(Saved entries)

===

Organism: Arabidopsis thaliana
Source: AraCyc 15.0

Steps:
1. 3-phospho-D-glycerate + ATP <=> 1,3-bisphospho-D-glycerate + ADP (EC 2.7.2.3)
   enzyme: phosphoglycerate kinase, encoded by PGK (AT1G79550.1); evidence: computational, PMID 10520454
   enzyme: phosphoglycerate kinase, encoded by AT3G12780.1, AT1G56190.1; evidence: computational
2. H+ + 1,3-bisphospho-D-glycerate + NADH <=> D-glyceraldehyde 3-phosphate + phosphate + NAD+ (EC 1.2.1.12)
   enzyme: glyceraldehyde-3-phosphate dehydrogenase (phosphorylating), encoded by GapC-2 (AT1G13440.1), CP12-2 (AT3G62410.1); evidence: computational
   enzyme: glyceraldehyde-3-phosphate dehydrogenase (phosphorylating), encoded by GapC-1 (AT3G04120.1); evidence: author statement, PMID 3055302
   enzyme: glyceraldehyde-3-phosphate dehydrogenase, encoded by GapA-1 (AT3G26650.1); located in chloroplast; evidence: author statement, computational, experimental, PMID 16258009, 3055302. Note: The A4-GADPH protein complex has a much lower affinity for NADH, but, this enzymatic activity is not subject to redox-mediated regulation and may potentially play a part in dark metabolism in chloroplasts [PMID 17031544, 4144055].
   enzyme: glyceraldehyde-3-phosphate dehydrogenase (NAD(H)-dependent, encoded by GapA-2 (AT1G12900.1) + GapB (AT1G42970.1), GapA-1 (AT3G26650.1) + GapB (AT1G42970.1); located in chloroplast; evidence: author statement, PMID 17031544. Note: The AB-GADPH protein complex has a much lower affinity for NADH, but, this enzymatic activity is not subject to redox-mediated regulation and may potentially play a part in dark metabolism in chloroplasts [PMID 17031544, 4144055].
   enzyme: glyceraldehyde-3-phosphate dehydrogenase (NAD(H)-dependent), encoded by GapA-2 (AT1G12900.1); located in chloroplast; evidence: author statement, PMID 17031544. Note: The A4-GADPH protein complex has a much lower affinity for NADH, but, this enzymatic activity is not subject to redox-mediated regulation and may potentially play a part in dark metabolism in chloroplasts [PMID 17031544, 4144055].
   enzyme: glyceraldehyde-3-phosphate dehydrogenase, encoded by GapCp-1 (AT1G79530.1), GapCp-2 (AT1G16300.1); located in plastid; evidence: experimental, PMID 19675149
   enzyme: glyceraldehyde 3-phosphate dehydrogenase, encoded by AT1G12900.5; evidence: computational
3. glycerone phosphate + D-glyceraldehyde 3-phosphate <=> fructose 1,6-bisphosphate (EC 4.1.2.13)
   enzyme: fructose-bisphosphate aldolase, encoded by AT2G01140.1; located in mitochondrion, chloroplast; evidence: computational, experimental, PMID 15465053
   enzyme: fructose-bisphosphate aldolase, encoded by AT4G26520.1, AT4G26530.1; evidence: author statement, computational, PMID 16797112
   enzyme: fructose-bisphosphate aldolase, encoded by AT2G21330.1, AT4G38970.1; located in chloroplast, chloroplast stroma; evidence: computational
   enzyme: fructose-bisphosphate aldolase, encoded by AT5G03690.1, AT2G36460.1, AT3G52930.1; evidence: computational
4. fructose 1,6-bisphosphate + H2O => β-D-fructofuranose 6-phosphate + phosphate (EC 3.1.3.11)
   enzyme: fructose 1,6-bisphosphatase, encoded by HCEF1 (AT3G54050.1); evidence: curator inference, PMID 15448173
   enzyme: fructose-bisphosphatase, encoded by AT5G64380.1; evidence: computational
   enzyme: fructose-1,6-bisphosphatase, encoded by FINS1 (AT1G43670.1); evidence: experimental, PMID 21253566, 10998187
5. UDP-α-D-glucose + β-D-fructofuranose 6-phosphate => H+ + sucrose 6F-phosphate + UDP (EC 2.4.1.14)
   enzyme: sucrose-phosphate synthase, encoded by SPSB (AT1G04920.1), SPSA2 (AT5G11110.1); evidence: computational
   enzyme: sucrose-phosphate synthase, encoded by SPSA1 (AT5G20280.1); located in cytosol; evidence: computational, experimental, PMID 17415671, 19429901
   enzyme: sucrose-phosphate synthase, encoded by SPSC (AT4G10120.1); evidence: computational, experimental, PMID 16876912, 21309792
6. H2O + sucrose 6F-phosphate => sucrose + phosphate (EC 3.1.3.24)
   enzyme: sucrose-phosphate phosphatase, encoded by AT2G35840.1, AT3G54270.1; evidence: computational
   enzyme: sucrose phosphate phosphatase, encoded by AT1G51420.2, AT3G52340.6; evidence: computational
7. β-D-fructofuranose 6-phosphate <=> D-glucopyranose 6-phosphate (EC 5.3.1.9)
   enzyme: AT5G42740.1, encoded by AT5G42740.1
   enzyme: glucose-6-phosphate isomerase, encoded by PGI1 (AT4G24620.1); evidence: computational
   enzyme: phosphoglucose isomerase, encoded by PGI1 (AT4G24620.1); evidence: experimental, PMID 10806248
   follows step 4

Genes (32): PGK, PGK1, AT1G56190, GAPC2, GAPC1, GAPA, GAPA-2, GAPB, GAPCP-1, GAPCP-2, CP12-2, PDE345, FBA7, FBA1, FBA4, FBA2, FBA6, FBA8, FBA5, HCEF1, AT5G64380, FBP, SPS3F, SPS1F, ATSPS4F, SPS2F, AT2G35840, SPP1, SPP2, AT3G54270, AT5G42740, PGI1

Pathway name: sucrose biosynthesis I (from photosynthesis)

Identifier: SUCSYN-PWY
Synonyms: sucrose biosynthesis (from Calvin cycle intermediates); sucrose biosynthesis I (from Calvin cycle intermediates); sucrose biosynthesis I
Pathway class: Sucrose Biosynthesis
Evidence: author statement

Summary:
General Background

Sucrose is the major product of photosynthesis in most plants and is known to be essential for their growth, development, carbon storage, signal transduction and stress protection [PMID 11005202]. Sucrose is also found in cyanobacteria, and the ability to synthesize sucrose is a widespread feature of these organisms [PMID 21054739]. In addition, sucrose is produced by many nonphotosynthetic aerobic methanotrophic and methanol-utilizing bacteria [PMID 1055047, 12656177, 14529181, 23808151, 23865613].

In photosynthetic organisms, the product of photosynthetic carbon fixation (D-glyceraldehyde 3-phosphate) is transported from the chloroplast into the cytoplasm, where it is transformed to β-D-fructofuranose 6-phosphate by enzymes of the gluconeogenesis pathway. In plants, β-D-fructofuranose 6-phosphate is used to synthesize sucrose, the form in which most fixed organic carbon is translocated from photosynthetic tissue to non-photosynthetic organs. Sucrose also provides substrates for plant storage glycosides such as starch and fructans. Storage glycosides, including sucrose, are mobilized and utilized during seed germination and plant growth.

In marine and freshwater cyanobacteria, sucrose fulfils a different role. It is often synthesized in response to salt or temperature stress and seems to maintain the osmotic balance and to stabilize protein and membrane structure and function [PMID 7854254]. Methanotrophic and methanol-utilizing bacteria also synthesize sucrose as a secondary osmotic compound, along with the major compatible solute ectoine (see sucrose biosynthesis III).

About This Pathway

Sucrose synthesis is performed by generating the phosphorylated form, sucrose 6F-phosphate (the "F" indicates that the phosphate group is attached to the furanose moiety), followed by dephosphorylation. The first step is catalyzed by EC 2.4.1.14, which condenses β-D-fructofuranose 6-phosphate with UDP-α-D-glucose. The second step is catalyzed by EC 3.1.3.24, which hydrolyzes sucrose 6F-phosphate to sucrose. In photosynthetic organisms both precursors originate from photosynthetic-derived carbon, via β-D-fructofuranose 6-phosphate [PMID 20026474].

Most plant possess another enzyme that can form sucrose - EC 2.4.1.13. However, the name of this enzyme is misleading, since it has been shown that under most physiological conditions it catalyzes a sucrose cleavage reaction, and is thus involved in sucrose degradation (see sucrose degradation II (sucrose synthase)).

===

Task goal ▸ When a line in the records holds the string "isomerase", copy that line.

Result of the exercise ▸
   enzyme: glucose-6-phosphate isomerase, encoded by PGI1 (AT4G24620.1); evidence: computational
   enzyme: phosphoglucose isomerase, encoded by PGI1 (AT4G24620.1); evidence: experimental, PMID 10806248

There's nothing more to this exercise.